▸ WORK ORDER: The entries below contain a stretch that opens with the line containing "[Further reactions]" and closes with the line containing "semialdehyde + NADP+"; set down that stretch exactly, both ends included, and nothing else.

▸ INPUT:

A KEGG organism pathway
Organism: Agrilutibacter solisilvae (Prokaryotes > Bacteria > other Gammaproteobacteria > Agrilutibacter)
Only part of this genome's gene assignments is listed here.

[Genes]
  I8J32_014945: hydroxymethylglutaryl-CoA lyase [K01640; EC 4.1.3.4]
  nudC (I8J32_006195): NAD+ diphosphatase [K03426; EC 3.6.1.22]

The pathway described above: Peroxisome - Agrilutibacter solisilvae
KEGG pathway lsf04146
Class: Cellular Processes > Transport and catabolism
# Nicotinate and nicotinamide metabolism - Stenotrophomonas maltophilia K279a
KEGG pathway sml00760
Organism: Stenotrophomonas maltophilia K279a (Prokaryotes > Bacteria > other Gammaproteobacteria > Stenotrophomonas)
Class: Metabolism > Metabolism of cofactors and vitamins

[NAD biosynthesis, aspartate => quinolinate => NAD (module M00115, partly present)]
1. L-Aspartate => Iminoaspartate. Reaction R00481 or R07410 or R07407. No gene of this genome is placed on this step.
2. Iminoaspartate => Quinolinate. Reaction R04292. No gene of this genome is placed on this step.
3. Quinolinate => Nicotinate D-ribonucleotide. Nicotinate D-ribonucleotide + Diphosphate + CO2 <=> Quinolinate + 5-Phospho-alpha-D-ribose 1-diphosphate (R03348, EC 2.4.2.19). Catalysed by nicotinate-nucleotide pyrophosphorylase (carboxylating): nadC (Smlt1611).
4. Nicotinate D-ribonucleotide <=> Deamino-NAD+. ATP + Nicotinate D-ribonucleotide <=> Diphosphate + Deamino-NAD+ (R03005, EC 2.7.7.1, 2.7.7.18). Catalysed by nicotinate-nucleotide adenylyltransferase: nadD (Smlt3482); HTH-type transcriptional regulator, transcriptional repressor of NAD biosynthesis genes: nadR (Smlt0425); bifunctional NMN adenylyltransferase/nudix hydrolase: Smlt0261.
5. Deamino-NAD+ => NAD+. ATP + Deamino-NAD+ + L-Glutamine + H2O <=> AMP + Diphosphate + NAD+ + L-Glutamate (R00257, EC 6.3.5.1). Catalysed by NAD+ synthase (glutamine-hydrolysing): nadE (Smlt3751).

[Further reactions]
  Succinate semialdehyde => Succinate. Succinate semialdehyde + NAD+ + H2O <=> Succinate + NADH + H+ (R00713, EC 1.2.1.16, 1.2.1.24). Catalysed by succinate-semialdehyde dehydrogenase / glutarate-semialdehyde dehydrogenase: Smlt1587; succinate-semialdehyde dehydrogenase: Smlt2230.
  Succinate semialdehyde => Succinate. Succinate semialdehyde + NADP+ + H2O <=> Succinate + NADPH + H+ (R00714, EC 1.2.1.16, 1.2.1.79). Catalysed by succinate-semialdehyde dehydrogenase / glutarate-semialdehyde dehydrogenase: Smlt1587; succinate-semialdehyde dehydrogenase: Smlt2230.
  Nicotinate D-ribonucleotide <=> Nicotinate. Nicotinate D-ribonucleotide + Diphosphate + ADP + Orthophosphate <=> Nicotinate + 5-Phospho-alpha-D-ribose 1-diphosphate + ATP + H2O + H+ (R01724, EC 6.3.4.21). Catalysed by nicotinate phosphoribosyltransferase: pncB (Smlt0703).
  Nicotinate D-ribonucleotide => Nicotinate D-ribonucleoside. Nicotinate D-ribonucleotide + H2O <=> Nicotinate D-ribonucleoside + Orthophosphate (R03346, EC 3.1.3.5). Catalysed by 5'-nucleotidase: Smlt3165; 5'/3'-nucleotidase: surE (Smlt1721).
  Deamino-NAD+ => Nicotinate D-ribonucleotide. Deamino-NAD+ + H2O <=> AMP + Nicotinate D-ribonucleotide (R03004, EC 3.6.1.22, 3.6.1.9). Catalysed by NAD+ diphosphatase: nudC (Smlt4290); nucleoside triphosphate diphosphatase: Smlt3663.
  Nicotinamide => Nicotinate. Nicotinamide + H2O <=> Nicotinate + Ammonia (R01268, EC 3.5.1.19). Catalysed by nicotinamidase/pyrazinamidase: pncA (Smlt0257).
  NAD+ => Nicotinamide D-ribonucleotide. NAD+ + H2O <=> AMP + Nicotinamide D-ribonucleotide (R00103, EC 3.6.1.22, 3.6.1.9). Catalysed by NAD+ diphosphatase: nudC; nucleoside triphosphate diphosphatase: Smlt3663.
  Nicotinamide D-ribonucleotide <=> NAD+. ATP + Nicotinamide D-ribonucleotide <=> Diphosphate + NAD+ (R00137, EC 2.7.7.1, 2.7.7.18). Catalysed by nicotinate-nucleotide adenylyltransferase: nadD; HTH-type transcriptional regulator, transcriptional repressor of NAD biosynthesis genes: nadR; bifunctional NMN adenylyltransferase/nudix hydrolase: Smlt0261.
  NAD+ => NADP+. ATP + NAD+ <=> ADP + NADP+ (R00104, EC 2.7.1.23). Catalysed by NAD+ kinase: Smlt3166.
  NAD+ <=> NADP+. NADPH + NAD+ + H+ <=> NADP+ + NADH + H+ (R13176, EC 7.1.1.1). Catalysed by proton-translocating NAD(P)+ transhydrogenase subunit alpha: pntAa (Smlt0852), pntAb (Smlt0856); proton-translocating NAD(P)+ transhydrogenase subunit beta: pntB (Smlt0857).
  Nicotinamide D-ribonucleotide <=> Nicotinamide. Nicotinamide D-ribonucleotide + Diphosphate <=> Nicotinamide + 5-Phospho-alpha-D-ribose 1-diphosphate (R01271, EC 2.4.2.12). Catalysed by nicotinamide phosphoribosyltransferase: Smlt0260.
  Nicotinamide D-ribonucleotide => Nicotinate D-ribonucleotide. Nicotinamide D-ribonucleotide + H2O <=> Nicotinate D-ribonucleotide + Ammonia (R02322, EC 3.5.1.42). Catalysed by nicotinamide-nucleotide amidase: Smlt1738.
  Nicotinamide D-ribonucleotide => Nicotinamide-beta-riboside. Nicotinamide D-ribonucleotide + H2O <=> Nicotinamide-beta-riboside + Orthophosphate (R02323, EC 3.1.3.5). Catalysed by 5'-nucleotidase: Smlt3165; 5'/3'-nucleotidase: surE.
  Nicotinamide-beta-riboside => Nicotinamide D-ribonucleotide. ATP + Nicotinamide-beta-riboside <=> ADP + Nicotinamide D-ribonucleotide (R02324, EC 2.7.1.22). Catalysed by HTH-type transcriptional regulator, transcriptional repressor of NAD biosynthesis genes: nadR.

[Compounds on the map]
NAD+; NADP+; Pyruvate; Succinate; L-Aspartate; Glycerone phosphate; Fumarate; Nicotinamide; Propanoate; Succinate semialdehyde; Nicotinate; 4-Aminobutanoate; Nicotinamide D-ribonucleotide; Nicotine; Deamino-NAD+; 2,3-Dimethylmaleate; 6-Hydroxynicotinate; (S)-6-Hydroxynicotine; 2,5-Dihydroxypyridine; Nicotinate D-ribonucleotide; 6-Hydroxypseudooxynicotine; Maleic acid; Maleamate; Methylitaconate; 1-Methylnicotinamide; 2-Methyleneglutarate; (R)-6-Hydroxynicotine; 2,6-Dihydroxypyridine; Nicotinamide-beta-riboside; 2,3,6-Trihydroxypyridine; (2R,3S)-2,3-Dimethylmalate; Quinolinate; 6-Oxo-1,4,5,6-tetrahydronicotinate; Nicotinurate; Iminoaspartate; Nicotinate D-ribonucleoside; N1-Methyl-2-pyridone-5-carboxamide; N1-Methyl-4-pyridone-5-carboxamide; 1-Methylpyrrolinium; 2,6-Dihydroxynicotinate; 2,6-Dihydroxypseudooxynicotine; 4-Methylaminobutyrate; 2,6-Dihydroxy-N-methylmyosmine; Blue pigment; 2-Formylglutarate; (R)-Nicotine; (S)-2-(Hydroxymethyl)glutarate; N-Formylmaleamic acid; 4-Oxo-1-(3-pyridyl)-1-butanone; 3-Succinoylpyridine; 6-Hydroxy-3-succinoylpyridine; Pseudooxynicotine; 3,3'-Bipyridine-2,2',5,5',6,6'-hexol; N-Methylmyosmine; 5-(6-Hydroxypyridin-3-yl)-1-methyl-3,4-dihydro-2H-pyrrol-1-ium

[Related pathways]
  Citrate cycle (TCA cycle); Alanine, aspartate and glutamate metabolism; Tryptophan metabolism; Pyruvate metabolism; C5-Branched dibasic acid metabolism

...

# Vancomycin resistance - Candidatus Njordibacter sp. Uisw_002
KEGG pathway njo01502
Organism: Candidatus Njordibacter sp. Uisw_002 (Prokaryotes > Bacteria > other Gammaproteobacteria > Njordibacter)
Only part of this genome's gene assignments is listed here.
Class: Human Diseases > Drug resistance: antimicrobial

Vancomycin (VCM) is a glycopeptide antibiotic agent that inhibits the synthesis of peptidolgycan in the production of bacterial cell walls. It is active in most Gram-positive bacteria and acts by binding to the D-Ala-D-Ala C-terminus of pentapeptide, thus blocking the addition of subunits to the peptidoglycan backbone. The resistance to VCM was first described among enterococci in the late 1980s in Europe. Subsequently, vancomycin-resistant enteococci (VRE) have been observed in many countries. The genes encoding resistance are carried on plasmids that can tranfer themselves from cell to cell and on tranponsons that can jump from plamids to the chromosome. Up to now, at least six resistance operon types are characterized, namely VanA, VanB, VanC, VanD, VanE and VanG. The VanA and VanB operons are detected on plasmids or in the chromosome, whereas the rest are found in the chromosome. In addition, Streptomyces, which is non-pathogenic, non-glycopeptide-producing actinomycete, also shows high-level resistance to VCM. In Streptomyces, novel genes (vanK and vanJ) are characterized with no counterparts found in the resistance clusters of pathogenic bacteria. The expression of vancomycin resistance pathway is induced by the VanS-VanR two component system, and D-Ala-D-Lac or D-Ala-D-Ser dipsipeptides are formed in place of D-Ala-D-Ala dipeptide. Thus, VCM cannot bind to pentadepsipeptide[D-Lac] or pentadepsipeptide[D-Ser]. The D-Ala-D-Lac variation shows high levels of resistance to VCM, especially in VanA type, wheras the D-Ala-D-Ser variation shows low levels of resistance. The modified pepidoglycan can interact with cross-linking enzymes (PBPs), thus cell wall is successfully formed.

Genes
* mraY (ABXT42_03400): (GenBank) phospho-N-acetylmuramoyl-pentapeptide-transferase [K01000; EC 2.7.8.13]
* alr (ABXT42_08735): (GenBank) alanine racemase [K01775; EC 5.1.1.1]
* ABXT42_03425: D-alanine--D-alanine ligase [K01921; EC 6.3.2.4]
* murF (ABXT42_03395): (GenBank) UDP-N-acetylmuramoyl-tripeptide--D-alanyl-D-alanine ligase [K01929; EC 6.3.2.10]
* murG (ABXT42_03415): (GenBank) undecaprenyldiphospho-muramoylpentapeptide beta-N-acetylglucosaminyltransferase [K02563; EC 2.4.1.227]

▸ SOLUTION TO THIS EXERCISE:
[Further reactions]
  Succinate semialdehyde => Succinate. Succinate semialdehyde + NAD+ + H2O <=> Succinate + NADH + H+ (R00713, EC 1.2.1.16, 1.2.1.24). Catalysed by succinate-semialdehyde dehydrogenase / glutarate-semialdehyde dehydrogenase: Smlt1587; succinate-semialdehyde dehydrogenase: Smlt2230.
  Succinate semialdehyde => Succinate. Succinate semialdehyde + NADP+ + H2O <=> Succinate + NADPH + H+ (R00714, EC 1.2.1.16, 1.2.1.79). Catalysed by succinate-semialdehyde dehydrogenase / glutarate-semialdehyde dehydrogenase: Smlt1587; succinate-semialdehyde dehydrogenase: Smlt2230.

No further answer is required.